Top DOJ National Security Lawyers Pushed Out in Broad Purge (1)

March 8, 2025, 9:35 PM UTCUpdated: March 9, 2025, 12:59 AM UTC

Key national security lawyers and the chief of the Justice Department’s professional misconduct office were among those pushed out of their positions this week amid a shakeup at the department.

Melissa MacTough and Brad Wiegmann, deputy assistant attorneys general at the DOJ’s National Security Division who have spent decades at the department, were both removed from their posts, according to people familiar with the moves.

MacTough oversaw the division’s intelligence office, while Wiegmann led its office of law and policy.

Their departures leave significant gaps in national security expertise at the department. “There’s literally no one at home. The lights are off,” said one former Justice Department official.

The National Security Division removals were reported earlier by the Washington Post.

Jeffrey Ragsdale, counsel for the department’s Office of Professional Responsibility, which investigates employee misconduct, was also removed from his position, according to people familiar with the development. Ragsdale had served in that role, a career position, since 2020, and at OPR for nearly a decade, according to the department.

Elizabeth “Liz” Oyer, the pardon attorney, announced Friday she’d been fired, after three years in her role.

Adam Cohen, director of the Organized Crime Drug Enforcement Task Forces, on Saturday announced his removal.

“I served under five Presidents and 11 Attorneys General over my 26.5 years of service for the Department of Justice (DOJ). My personal politics were never relevant.
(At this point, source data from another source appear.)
[Trehalose biosynthesis, D-glucose-1P => trehalose (module M00565, complete in this genome)]
1. D-Glucose 1-phosphate <=> ADP-glucose. ATP + D-Glucose 1-phosphate <=> Diphosphate + ADP-glucose (R00948, EC 2.7.7.27). Catalysed by glucose-1-phosphate adenylyltransferase: glgC (ACFFDA_18120).
2. ADP-glucose <=> Amylose. ADP-glucose + Amylose <=> ADP + Amylose (R02421, EC 2.4.1.21). Catalysed by starch synthase: glgA (ACFFDA_18115).
3. Amylose <=> Starch. Reaction R02110. No gene of this genome is placed on this step.
4. Starch <=> Maltodextrin. Starch + n H2O <=> (n+1) Maltodextrin (R11261, EC 3.2.1.68). Catalysed by isoamylase: glgX (ACFFDA_06685).
5. Maltodextrin <=> 1-alpha-D-[(1->4)-alpha-D-Glucosyl](n-1)-alpha-D-glucopyranoside (R01824, EC 5.4.99.15). Catalysed by (1->4)-alpha-D-glucan 1-alpha-D-glucosylmutase: treY (ACFFDA_06675).
6. 1-alpha-D-[(1->4)-alpha-D-Glucosyl](n-1)-alpha-D-glucopyranoside <=> alpha,alpha-Trehalose. 1-alpha-D-[(1->4)-alpha-D-Glucosyl](n-1)-alpha-D-glucopyranoside + H2O <=> alpha,alpha-Trehalose + Maltodextrin (R11256, EC 3.2.1.141). Catalysed by maltooligosyltrehalose trehalohydrolase: treZ (ACFFDA_06680).

[Leucine biosynthesis, 2-oxoisovalerate => 2-oxoisocaproate (module M00432, complete in this genome)]
1. 3-Methyl-2-oxobutanoic acid + Acetyl-CoA <=> alpha-Isopropylmalate. alpha-Isopropylmalate + CoA <=> Acetyl-CoA + 3-Methyl-2-oxobutanoic acid + H2O (R01213, EC 2.3.3.13). Catalysed by 2-isopropylmalate synthase: leuA (ACFFDA_15140).
2. alpha-Isopropylmalate <=> (2R,3S)-3-Isopropylmalate. alpha-Isopropylmalate <=> 2-Isopropylmaleate + H2O (R03968, EC 4.2.1.33). Catalysed by 3-isopropylmalate/(R)-2-methylmalate dehydratase small subunit: leuD (ACFFDA_18865), leuD (ACFFDA_24880), leuD (ACFFDA_28285). Then: (2R,3S)-3-Isopropylmalate <=> 2-Isopropylmaleate + H2O (R04001, EC 4.2.1.33). Catalysed by 3-isopropylmalate/(R)-2-methylmalate dehydratase small subunit: leuD.
3. (2R,3S)-3-Isopropylmalate => 4-Methyl-2-oxopentanoate. (2R,3S)-3-Isopropylmalate + NAD+ <=> (2S)-2-Isopropyl-3-oxosuccinate + NADH + H+ (R04426, EC 1.1.1.85). Catalysed by 3-isopropylmalate dehydrogenase: leuB (ACFFDA_28885). Then: 4-Methyl-2-oxopentanoate + CO2 <=> (2S)-2-Isopropyl-3-oxosuccinate (R01652). Non-enzymatic.

[Tryptophan biosynthesis, chorismate => tryptophan (module M00023, complete in this genome)]
1. Chorismate <=> Anthranilate. Chorismate + Ammonia <=> Anthranilate + Pyruvate + H2O (R00985, EC 4.1.3.27). Catalysed by anthranilate synthase component II: ACFFDA_14315. Alternatively: Chorismate + L-Glutamine <=> Anthranilate + Pyruvate + L-Glutamate (R00986, EC 4.1.3.27). Catalysed by anthranilate synthase component II: ACFFDA_14315.
2. Anthranilate <=> N-(5-Phospho-D-ribosyl)anthranilate. Reaction R01073. No gene of this genome is placed on this step.
3. N-(5-Phospho-D-ribosyl)anthranilate <=> 1-(2-Carboxyphenylamino)-1-deoxy-D-ribulose 5-phosphate. Reaction R03509. No gene of this genome is placed on this step.
4. 1-(2-Carboxyphenylamino)-1-deoxy-D-ribulose 5-phosphate <=> Indoleglycerol phosphate. Reaction R03508. No gene of this genome is placed on this step.
5. Indoleglycerol phosphate <=> L-Tryptophan. L-Serine + Indoleglycerol phosphate <=> L-Tryptophan + D-Glyceraldehyde 3-phosphate + H2O (R02722, EC 4.2.1.20). Catalysed by tryptophan synthase alpha chain: trpA (ACFFDA_17210).

[Glyoxylate cycle (module M00012, complete in this genome)]
1. Acetyl-CoA + Oxaloacetate <=> Citrate. Reaction R00351. No gene of this genome is placed on this step.
2. Citrate <=> cis-Aconitate. Citrate <=> cis-Aconitate + H2O (R01325, EC 4.2.1.3). Catalysed by aconitate hydratase A / 2-methylisocitrate dehydratase: acnA (ACFFDA_24085).
3. cis-Aconitate <=> Isocitrate. Isocitrate <=> cis-Aconitate + H2O (R01900, EC 4.2.1.3). Catalysed by aconitate hydratase A / 2-methylisocitrate dehydratase: acnA.
4. Isocitrate <=> Glyoxylate. Reaction R00479. No gene of this genome is placed on this step.
5. Acetyl-CoA + Glyoxylate => (S)-Malate. Reaction R00472 or R00473 then R10612. No gene of this genome is placed on this step.
6. (S)-Malate <=> Oxaloacetate. (S)-Malate + NAD+ <=> Oxaloacetate + NADH + H+ (R00342, EC 1.1.1.37). Catalysed by malate dehydrogenase: mdh (ACFFDA_18460).

[dTDP-L-Rha biosynthesis, Glc-1P => dTDP-L-Rha (module M00793, complete in this genome)]
1. D-Glucose 1-phosphate <=> dTDP-glucose. Reaction R02328. No gene of this genome is placed on this step.
2. dTDP-glucose <=> dTDP-4-oxo-6-deoxy-D-glucose. dTDP-glucose <=> dTDP-4-oxo-6-deoxy-D-glucose + H2O (R06513, EC 4.2.1.46). Catalysed by dTDP-glucose 4,6-dehydratase: rfbB (ACFFDA_19485).
3. dTDP-4-oxo-6-deoxy-D-glucose <=> dTDP-4-dehydro-beta-L-rhamnose (R06514, EC 5.1.3.13). Catalysed by dTDP-4-dehydrorhamnose 3,5-epimerase: rfbC (ACFFDA_19495).
4. dTDP-4-dehydro-beta-L-rhamnose <=> dTDP-L-rhamnose. dTDP-L-rhamnose + NADP+ <=> dTDP-4-dehydro-beta-L-rhamnose + NADPH + H+ (R02777, EC 1.1.1.133). Catalysed by dTDP-4-dehydrorhamnose reductase: rfbD (ACFFDA_19490).

[Heme biosynthesis, plants and bacteria, glutamate => heme (module M00121, partly present)]
1. L-Glutamate <=> L-Glutamyl-tRNA(Glu). Reaction R05578. No gene of this genome is placed on this step.
2. L-Glutamyl-tRNA(Glu) <=> (S)-4-Amino-5-oxopentanoate. Reaction R04109. No gene of this genome is placed on this step.
3. (S)-4-Amino-5-oxopentanoate <=> 5-Aminolevulinate. Reaction R02272. No gene of this genome is placed on this step.
4. 5-Aminolevulinate <=> Porphobilinogen. 2 5-Aminolevulinate <=> Porphobilinogen + 2 H2O (R00036, EC 4.2.1.24). Catalysed by porphobilinogen synthase: hemB (ACFFDA_22575).
5. Porphobilinogen <=> Hydroxymethylbilane. 4 Porphobilinogen + H2O <=> Hydroxymethylbilane + 4 Ammonia (R00084, EC 2.5.1.61). Catalysed by hydroxymethylbilane synthase: hemC (ACFFDA_19375).
6. Hydroxymethylbilane <=> Uroporphyrinogen III. Reaction R03165. No gene of this genome is placed on this step.
7. Uroporphyrinogen III <=> Coproporphyrinogen III. Uroporphyrinogen III <=> Coproporphyrinogen III + 4 CO2 (R03197, EC 4.1.1.37). Catalysed by uroporphyrinogen decarboxylase: hemE (ACFFDA_22690).
8. Coproporphyrinogen III <=> Protoporphyrinogen IX. Coproporphyrinogen III + Oxygen <=> Protoporphyrinogen IX + 2 CO2 + 2 H2O (R03220, EC 1.3.3.3). Catalysed by coproporphyrinogen III oxidase: hemF (ACFFDA_19845). Alternatively: Coproporphyrinogen III + 2 S-Adenosyl-L-methionine <=> Protoporphyrinogen IX + 2 CO2 + 2 L-Methionine + 2 5'-Deoxyadenosine (R06895, EC 1.3.98.3). Catalysed by oxygen-independent coproporphyrinogen III oxidase: hemN (ACFFDA_23030).
9. Protoporphyrinogen IX => Protoporphyrin. Reaction R03222 or R09489 or R12605. No gene of this genome is placed on this step.
10. Protoporphyrin <=> Heme. Protoporphyrin + Fe2+ <=> Heme + 2 H+ (R00310, EC 4.98.1.1). Catalysed by protoporphyrin/coproporphyrin ferrochelatase: hemH (ACFFDA_26440).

Not until yesterday,” he wrote in a LinkedIn post.

The Washington Post reported Tara Twomey, the head of the Executive Office for US Trustees, was also removed.

The removals are part of a broader strategy by the Trump Justice Department to push out longtime career officials.

Career leaders at the department’s immigration litigation office and tax division have recently opted to resign, rather than take forced reassignments to the administration’s group to prosecute so-called sanctuary jurisdictions that don’t cooperate with federal immigration authorities.

Justice Department leaders have also expressed plans to prioritize immigration enforcement over other missions.

Todd Blanche, formerly Trump’s personal lawyer who was confirmed this week as the department’s second-in-command, has exempted US attorney’s offices near in border districts from federal hiring freezes, so they may add prosecutors for immigration and trafficking cases.